Labor vows to tighten visa rules
Businesses using overseas labour or visiting students to top-up their workforces would face new rules including an “Australian jobs test” under proposals to unveiled by Opposition leader Bill Shorten last week.
In a sign the ALP is targeting concerns about high unemployment and falling apprenticeship rates, Mr Shorten outlined a suite of changes to overseas working visas.
It follows a sharp rise in underemployment, cases of worker exploitation involving university students and concerns about the range of 457 visa categories.

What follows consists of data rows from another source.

microRNA set: positive regulation of thymocyte apoptotic process (GO:0070245)
Species: Homo sapiens
Database: miEAA, GO Annotations indirect mature

microRNAs (152):
hsa-miR-106a-5p hsa-miR-106b-5p hsa-miR-10b-5p hsa-miR-1207-5p hsa-miR-1225-3p hsa-miR-1228-3p hsa-miR-1233-5p hsa-miR-1247-3p hsa-miR-1249-5p hsa-miR-125a-5p hsa-miR-125b-1-3p hsa-miR-125b-5p hsa-miR-1264 hsa-miR-1285-3p hsa-miR-1296-3p hsa-miR-149-3p hsa-miR-150-3p hsa-miR-150-5p hsa-miR-151a-5p hsa-miR-155-3p hsa-miR-15a-5p hsa-miR-16-5p hsa-miR-17-5p hsa-miR-1827 hsa-miR-185-5p
hsa-miR-186-5p hsa-miR-18a-5p hsa-miR-1909-3p hsa-miR-1910-3p hsa-miR-194-3p hsa-miR-1972 hsa-miR-19a-3p hsa-miR-19b-3p hsa-miR-200a-3p hsa-miR-20a-5p hsa-miR-2110 hsa-miR-214-3p hsa-miR-214-5p hsa-miR-218-5p hsa-miR-221-3p hsa-miR-222-3p hsa-miR-223-3p hsa-miR-24-3p hsa-miR-25-3p hsa-miR-26a-1-3p hsa-miR-27a-3p hsa-miR-28-3p hsa-miR-28-5p hsa-miR-300 hsa-miR-3065-5p
hsa-miR-30a-5p hsa-miR-30b-5p hsa-miR-30c-5p hsa-miR-30d-5p hsa-miR-30e-5p hsa-miR-3165 hsa-miR-324-5p hsa-miR-330-3p hsa-miR-335-5p hsa-miR-34a-5p hsa-miR-34b-3p hsa-miR-3529-3p hsa-miR-3612 hsa-miR-3614-5p hsa-miR-375-3p hsa-miR-377-3p hsa-miR-4271 hsa-miR-4276 hsa-miR-4286 hsa-miR-4306 hsa-miR-4327 hsa-miR-4434 hsa-miR-4510 hsa-miR-4516 hsa-miR-4531
hsa-miR-454-3p hsa-miR-455-3p hsa-miR-4644 hsa-miR-4649-3p hsa-miR-4650-5p hsa-miR-4651 hsa-miR-4682 hsa-miR-4697-3p hsa-miR-4722-5p hsa-miR-4725-3p hsa-miR-4728-5p hsa-miR-4736 hsa-miR-4763-3p hsa-miR-4768-3p hsa-miR-4795-5p hsa-miR-485-5p hsa-miR-491-5p hsa-miR-5003-5p hsa-miR-504-5p hsa-miR-505-5p hsa-miR-513b-3p hsa-miR-518c-3p hsa-miR-5193 hsa-miR-5196-3p hsa-miR-5197-5p
hsa-miR-5587-3p hsa-miR-5693 hsa-miR-5702 hsa-miR-5703 hsa-miR-605-5p hsa-miR-608 hsa-miR-612 hsa-miR-6127 hsa-miR-6129 hsa-miR-6130 hsa-miR-6133 hsa-miR-622 hsa-miR-638 hsa-miR-6499-3p hsa-miR-650 hsa-miR-6500-3p hsa-miR-6511a-5p hsa-miR-6516-5p hsa-miR-660-3p hsa-miR-663a hsa-miR-665 hsa-miR-6722-3p hsa-miR-6731-5p hsa-miR-6749-3p hsa-miR-6751-5p
hsa-miR-6752-5p hsa-miR-6756-5p hsa-miR-6760-5p hsa-miR-6766-5p hsa-miR-6778-5p hsa-miR-6780b-5p hsa-miR-6785-5p hsa-miR-6797-5p hsa-miR-6803-5p hsa-miR-6807-5p hsa-miR-6808-5p hsa-miR-6825-5p hsa-miR-6835-5p hsa-miR-6842-5p hsa-miR-6880-5p hsa-miR-6882-5p hsa-miR-6883-5p hsa-miR-6893-5p hsa-miR-7110-5p hsa-miR-7150 hsa-miR-7160-5p hsa-miR-8071 hsa-miR-8085 hsa-miR-92a-1-5p hsa-miR-92a-2-5p
hsa-miR-937-5p hsa-miR-940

Mr Shorten said more than one million people in Australia were on some form of work visa, even though there were parts of the country where unemployment was more than 10 per cent.
In WA, where unemployment is at 6.3 per cent, there are 12,733 457 primary visa workers.
Of those, 2180 are in construction and 1987 in food and hospitality. Mr Shorten said while there would always be a need for skilled overseas workers, it made no sense there were 651 jobs on the sponsored occupations list, including carpenters, cooks, early childhood educators and motor mechanics.
Under Labor’s plans, firms wanting to bring in workers would have to advertise in Australia for at least four weeks and there would be a ban on ads that only targeted overseas workers.
Opposition leader Bill Shorten said Labor would bring in tougher rules for overseas working visas.